Give the total number of lines in the data below that include "indoleglycerol", and nothing else.

.....

NT5001 (franciscozorrilla/melanie_screen_GEMs): Tyrosine, Tryptophan, and Phenylalanine Metabolism
Organism: an organism or community that the file does not name
23 reactions and 26 genes.
The model file names no subsystems; reactions are grouped by the subsystem or pathway that their identifiers have in BiGG, VMH, KEGG or MetaCyc.

1. 3-deoxy-D-arabino-heptulosonate 7-phosphate synthetase (DDPA), EC 2.5.1.54
   D-Erythrose 4-phosphate + H2O + Phosphoenolpyruvate → 2-Dehydro-3-deoxy-D-arabino-heptonate 7-phosphate + Phosphate  (cytosol)
   Genes: NZ_AP025240_1_2057

2. 3-dehydroquinate synthase (DHQS), EC 4.2.3.4
   2-Dehydro-3-deoxy-D-arabino-heptonate 7-phosphate → 3-Dehydroquinate + Phosphate  (cytosol)
   Genes: NZ_AP025240_1_1460 or NZ_AP025240_1_1888

3. 3-dehydroquinate dehydratase, irreversible (DHQTi), EC 4.2.1.10
   3-Dehydroquinate → 3-Dehydroshikimate + H2O  (cytosol)
   Genes: NZ_AP025240_1_993

4. Shikimate dehydrogenase (SHK3Dr), EC 1.1.1.282
   3-Dehydroshikimate + H+ + NADPH ⇌ NADP+ + Shikimate  (cytosol)
   Genes: NZ_AP025240_1_2533

5. Shikimate kinase (SHKK), EC 2.7.1.71
   ATP + Shikimate → ADP + H+ + Shikimate 5-phosphate  (cytosol)
   Genes: NZ_AP025240_1_1460

6. 3-phosphoshikimate 1-carboxyvinyltransferase (PSCVT), EC 2.5.1.19
   Phosphoenolpyruvate + Shikimate 5-phosphate ⇌ 5-O-(1-Carboxyvinyl)-3-phosphoshikimate + Phosphate  (cytosol)
   Genes: NZ_AP025240_1_1871

7. Chorismate synthase (CHORS), EC 4.2.3.5
   5-O-(1-Carboxyvinyl)-3-phosphoshikimate → Chorismate + Phosphate  (cytosol)
   Genes: NZ_AP025240_1_2529

8. Anthranilate synthase (ANS), EC 4.1.3.27
   Chorismate + L-Glutamine → Anthranilate + L-Glutamate + H+ + Pyruvate  (cytosol)
   Genes: NZ_AP025240_1_1444 or NZ_AP025240_1_2134 or NZ_AP025240_1_4043 or NZ_AP025240_1_4044 or NZ_AP025240_1_4045 or (NZ_AP025240_1_4043 and NZ_AP025240_1_4044)

9. Anthranilate phosphoribosyltransferase (ANPRT), EC 2.4.2.18
   Anthranilate + 5-Phospho-alpha-D-ribose 1-diphosphate → Diphosphate + N-(5-Phospho-D-ribosyl)anthranilate  (cytosol)
   Genes: NZ_AP025240_1_4043 or NZ_AP025240_1_4045

10. Phosphoribosylanthranilate isomerase (irreversible) (PRAIi), EC 5.3.1.24
   N-(5-Phospho-D-ribosyl)anthranilate → 1-(2-Carboxyphenylamino)-1-deoxy-D-ribulose 5-phosphate  (cytosol)
   Genes: NZ_AP025240_1_4047

11. Indole-3-glycerol-phosphate synthase (IGPS), EC 4.1.1.48
   1-(2-Carboxyphenylamino)-1-deoxy-D-ribulose 5-phosphate + H+ → C'-(3-Indolyl)-glycerol 3-phosphate + CO2 + H2O  (cytosol)
   Genes: NZ_AP025240_1_4046

12. Tryptophan synthase (indoleglycerol phosphate) (TRPS1), EC 4.2.1.20
   C'-(3-Indolyl)-glycerol 3-phosphate + L-Serine → Glyceraldehyde 3-phosphate + H2O + L-Tryptophan  (cytosol)
   Genes: NZ_AP025240_1_4042 or NZ_AP025240_1_4048 or (NZ_AP025240_1_2449 and NZ_AP025240_1_4042) or (NZ_AP025240_1_2449 and NZ_AP025240_1_4048) or (NZ_AP025240_1_4042 and NZ_AP025240_1_4048)

13. Tryptophan synthase (indoleglycerol phosphate) (TRPS3), EC 4.2.1.20
   C'-(3-Indolyl)-glycerol 3-phosphate → Glyceraldehyde 3-phosphate + Indole  (cytosol)
   Genes: NZ_AP025240_1_4048

14. Tryptophan synthase (indole) (TRPS2), EC 4.2.1.20
   Indole + L-Serine → H2O + L-Tryptophan  (cytosol)
   Genes: NZ_AP025240_1_2449 or NZ_AP025240_1_4042

15. Phenylalanine transaminase (PHETA1), EC 2.6.1.9
   2-Oxoglutarate + L-Phenylalanine ⇌ L-Glutamate + Phenylpyruvate  (cytosol)
   Genes: NZ_AP025240_1_144 or NZ_AP025240_1_2058 or NZ_AP025240_1_3981

16. Tyrosine transaminase (TYRTA), EC 2.6.1.1, 2.6.1.5, 2.6.1.57
   2-Oxoglutarate + L-Tyrosine ⇌ 3-(4-Hydroxyphenyl)pyruvate + L-Glutamate  (cytosol)
   Genes: NZ_AP025240_1_144 or NZ_AP025240_1_2058 or NZ_AP025240_1_3981

17. Indolepyruvate ferredoxin oxidoreductase (hydroxyphenylpyvurate) (IOR3b)
   3-(4-Hydroxyphenyl)pyruvate + CoA + Ferredoxin (oxidized form 4:2) ⇌ CO2 + H+ + 4 Hydroxyphenylacetyl CoA C29H42N7O18P3S + Ferredoxin (reduced form 4:2)  (cytosol)
   Genes: NZ_AP025240_1_2259 or (NZ_AP025240_1_2284 and NZ_AP025240_1_2285 and NZ_AP025240_1_2287)

18. Indolepyruvate ferredoxin oxidoreductase (phenylpyvurate) (IOR2b)
   CoA + Phenylpyruvate + Ferredoxin (oxidized form 4:2) ⇌ CO2 + H+ + Phenylacetyl-CoA + Ferredoxin (reduced form 4:2)  (cytosol)
   Genes: NZ_AP025240_1_2259 or (NZ_AP025240_1_2284 and NZ_AP025240_1_2285 and NZ_AP025240_1_2287)

19. Indolepyruvate ferredoxin oxidoreductase (IORb)
   CoA + Indolepyruvate + Ferredoxin (oxidized form 4:2) ⇌ CO2 + H+ + Ferredoxin (reduced form 4:2) + S-2-(indol-3-yl)acetyl-CoA  (cytosol)
   Genes: NZ_AP025240_1_2259 or (NZ_AP025240_1_2284 and NZ_AP025240_1_2285 and NZ_AP025240_1_2287)

20. Chorismate mutase (CHORM), EC 5.4.99.5
   Chorismate → Prephenate  (cytosol)
   Genes: NZ_AP025240_1_2044 or NZ_AP025240_1_2057 or NZ_AP025240_1_2059

21. Prephenate dehydrogenase (PPND), EC 1.3.1.12
   NAD+ + Prephenate → 3-(4-Hydroxyphenyl)pyruvate + CO2 + NADH  (cytosol)
   Genes: NZ_AP025240_1_2044

22. Prephenate dehydratase (PPNDH), EC 4.2.1.91
   H+ + Prephenate → CO2 + H2O + Phenylpyruvate  (cytosol)
   Genes: NZ_AP025240_1_2059

23. Indole 3 pyruvate decarboxylase (INDPYRD), EC 4.1.1.74
   H+ + Indolepyruvate ⇌ CO2 + Indole 3 acetaldehyde  (cytosol)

.....

### Result:
2